• _Work request_
From the top of the records below, return each line exactly, ending with the line that contains "- Cxcr4 (C-X-C".

• _Input for this task_

Npw
Organism: Mus musculus

Receptors in cell-cell communication lists:
- Npbwr1 (Neuropeptides B/W receptor type 1): listed by Baccin 2020, Cain 2020, CellChatDB v2, CellTalkDB, ConnectomeDB2025, LIANA mouse consensus, NicheNet v1, Skelly 2018; NPW-B signalling; secreted signaling; KEGG: mmu04080; inferred from the human pair; other ligand; curators' verdict: not expressed; PMID 27140610, 12925742, 12130646, 12401809
- Mtnr1a (Melatonin receptor type 1A): listed by LIANA mouse consensus, NicheNet v1; predicted
- Ackr3 (Atypical chemokine receptor 3): listed by NicheNet v1; predicted
- Adra2a (Alpha-2A adrenergic receptor): listed by LIANA mouse consensus
- Agtr2 (Type-2 angiotensin II receptor): listed by NicheNet v1; predicted
- Aplnr (Apelin receptor): listed by NicheNet v1; predicted
- Bdkrb1 (B1 bradykinin receptor): listed by NicheNet v1; predicted
- Bdkrb2 (B2 bradykinin receptor): listed by NicheNet v1; predicted
- C3ar1 (C3a anaphylatoxin chemotactic receptor): listed by NicheNet v1; predicted
- C5ar1 (C5a anaphylatoxin chemotactic receptor 1): listed by NicheNet v1; predicted
- Ccr1 (C-C chemokine receptor type 1): listed by NicheNet v1; predicted
- Ccr10 (C-C chemokine receptor type 10): listed by NicheNet v1; predicted
- Ccr2 (C-C chemokine receptor type 2): listed by NicheNet v1; predicted
- Ccr3 (Probable C-C chemokine receptor type 3): listed by NicheNet v1; predicted
- Ccr4 (C-C chemokine receptor type 4): listed by NicheNet v1; predicted
- Ccr5 (C-C chemokine receptor type 5): listed by NicheNet v1; predicted
- Ccr6 (C-C chemokine receptor type 6): listed by NicheNet v1; predicted
- Ccr7 (C-C chemokine receptor type 7): listed by NicheNet v1; predicted
- Ccr8 (C-C chemokine receptor type 8): listed by NicheNet v1; predicted
- Ccr9 (C-C chemokine receptor type 9): listed by NicheNet v1; predicted
- Cxcr1 (C-X-C chemokine receptor type 1): listed by NicheNet v1; predicted
- Cxcr2 (C-X-C chemokine receptor type 2): listed by NicheNet v1; predicted
- Cxcr3 (C-X-C chemokine receptor type 3): listed by NicheNet v1; predicted
- Cxcr4 (C-X-C chemokine receptor type 4): listed by NicheNet v1; predicted
- Cxcr5 (C-X-C chemokine receptor type 5): listed by NicheNet v1; predicted
- Cxcr6 (C-X-C chemokine receptor type 6): listed by NicheNet v1; predicted
- Fpr1 (N-formyl peptide receptor 1): listed by NicheNet v1; predicted
- Fpr2 (Formyl peptide receptor 2): listed by NicheNet v1; predicted
- Galr1 (Galanin receptor type 1): listed by NicheNet v1; predicted
- Galr2 (Galanin receptor type 2): listed by NicheNet v1; predicted
- Galr3 (Galanin receptor type 3): listed by NicheNet v1; predicted
- Grm4 (Metabotropic glutamate receptor 4): listed by NicheNet v1; predicted
- Grm7 (Metabotropic glutamate receptor 7): listed by LIANA mouse consensus
- Hrh3 (Histamine H3 receptor): listed by NicheNet v1; predicted
- Hrh4 (Histamine H4 receptor): listed by NicheNet v1; predicted
- Htr1a (5-hydroxytryptamine receptor 1A): listed by NicheNet v1; predicted
- Htr1b (5-hydroxytryptamine receptor 1B): listed by NicheNet v1; predicted
- Htr1d (5-hydroxytryptamine receptor 1D): listed by NicheNet v1; predicted
- Htr1f (5-hydroxytryptamine receptor 1F): listed by NicheNet v1; predicted
- Htr5a (5-hydroxytryptamine receptor 5A): listed by NicheNet v1; predicted
- Lpar1 (Lysophosphatidic acid receptor 1): listed by NicheNet v1; predicted
- Lpar2 (Lysophosphatidic acid receptor 2): listed by NicheNet v1; predicted
- Mchr1 (Melanin-concentrating hormone receptor 1): listed by NicheNet v1; predicted
- Mtnr1b (Melatonin receptor type 1B): listed by NicheNet v1; predicted
- Nmur1 (Neuromedin-U receptor 1): listed by NicheNet v1; predicted
- Nmur2 (Neuromedin-U receptor 2): listed by NicheNet v1; predicted
- Npy1r (Neuropeptide Y receptor type 1): listed by NicheNet v1; predicted
- Npy2r (Neuropeptide Y receptor type 2): listed by NicheNet v1; predicted
- Npy4r (Neuropeptide Y receptor type 4): listed by NicheNet v1; predicted
- Npy5r (Neuropeptide Y receptor type 5): listed by NicheNet v1; predicted
- Oprd1 (Delta-type opioid receptor): listed by NicheNet v1; predicted
- Oprk1 (Kappa-type opioid receptor): listed by NicheNet v1; predicted
- Oprl1 (Nociceptin receptor): listed by NicheNet v1; predicted
- Oprm1 (Mu-type opioid receptor): listed by NicheNet v1; predicted
- P2ry14 (P2Y purinoceptor 14): listed by NicheNet v1; predicted
- Ptgdr2 (Prostaglandin D2 receptor 2): listed by NicheNet v1; predicted
- Rxfp3 (Relaxin-3 receptor 1): listed by NicheNet v1; predicted
- Rxfp4 (Relaxin-3 receptor 2): listed by NicheNet v1; predicted
- Sstr1 (Somatostatin receptor type 1): listed by NicheNet v1; predicted
- Sstr2 (Somatostatin receptor type 2): listed by NicheNet v1; predicted
- Sstr3 (Somatostatin receptor type 3): listed by NicheNet v1; predicted
- Sstr4 (Somatostatin receptor type 4): listed by NicheNet v1; predicted
- Sstr5 (Somatostatin receptor type 5): listed by NicheNet v1; predicted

• _Solution for this exercise_
Npw
Organism: Mus musculus

Receptors in cell-cell communication lists:
- Npbwr1 (Neuropeptides B/W receptor type 1): listed by Baccin 2020, Cain 2020, CellChatDB v2, CellTalkDB, ConnectomeDB2025, LIANA mouse consensus, NicheNet v1, Skelly 2018; NPW-B signalling; secreted signaling; KEGG: mmu04080; inferred from the human pair; other ligand; curators' verdict: not expressed; PMID 27140610, 12925742, 12130646, 12401809
- Mtnr1a (Melatonin receptor type 1A): listed by LIANA mouse consensus, NicheNet v1; predicted
- Ackr3 (Atypical chemokine receptor 3): listed by NicheNet v1; predicted
- Adra2a (Alpha-2A adrenergic receptor): listed by LIANA mouse consensus
- Agtr2 (Type-2 angiotensin II receptor): listed by NicheNet v1; predicted
- Aplnr (Apelin receptor): listed by NicheNet v1; predicted
- Bdkrb1 (B1 bradykinin receptor): listed by NicheNet v1; predicted
- Bdkrb2 (B2 bradykinin receptor): listed by NicheNet v1; predicted
- C3ar1 (C3a anaphylatoxin chemotactic receptor): listed by NicheNet v1; predicted
- C5ar1 (C5a anaphylatoxin chemotactic receptor 1): listed by NicheNet v1; predicted
- Ccr1 (C-C chemokine receptor type 1): listed by NicheNet v1; predicted
- Ccr10 (C-C chemokine receptor type 10): listed by NicheNet v1; predicted
- Ccr2 (C-C chemokine receptor type 2): listed by NicheNet v1; predicted
- Ccr3 (Probable C-C chemokine receptor type 3): listed by NicheNet v1; predicted
- Ccr4 (C-C chemokine receptor type 4): listed by NicheNet v1; predicted
- Ccr5 (C-C chemokine receptor type 5): listed by NicheNet v1; predicted
- Ccr6 (C-C chemokine receptor type 6): listed by NicheNet v1; predicted
- Ccr7 (C-C chemokine receptor type 7): listed by NicheNet v1; predicted
- Ccr8 (C-C chemokine receptor type 8): listed by NicheNet v1; predicted
- Ccr9 (C-C chemokine receptor type 9): listed by NicheNet v1; predicted
- Cxcr1 (C-X-C chemokine receptor type 1): listed by NicheNet v1; predicted
- Cxcr2 (C-X-C chemokine receptor type 2): listed by NicheNet v1; predicted
- Cxcr3 (C-X-C chemokine receptor type 3): listed by NicheNet v1; predicted
- Cxcr4 (C-X-C chemokine receptor type 4): listed by NicheNet v1; predicted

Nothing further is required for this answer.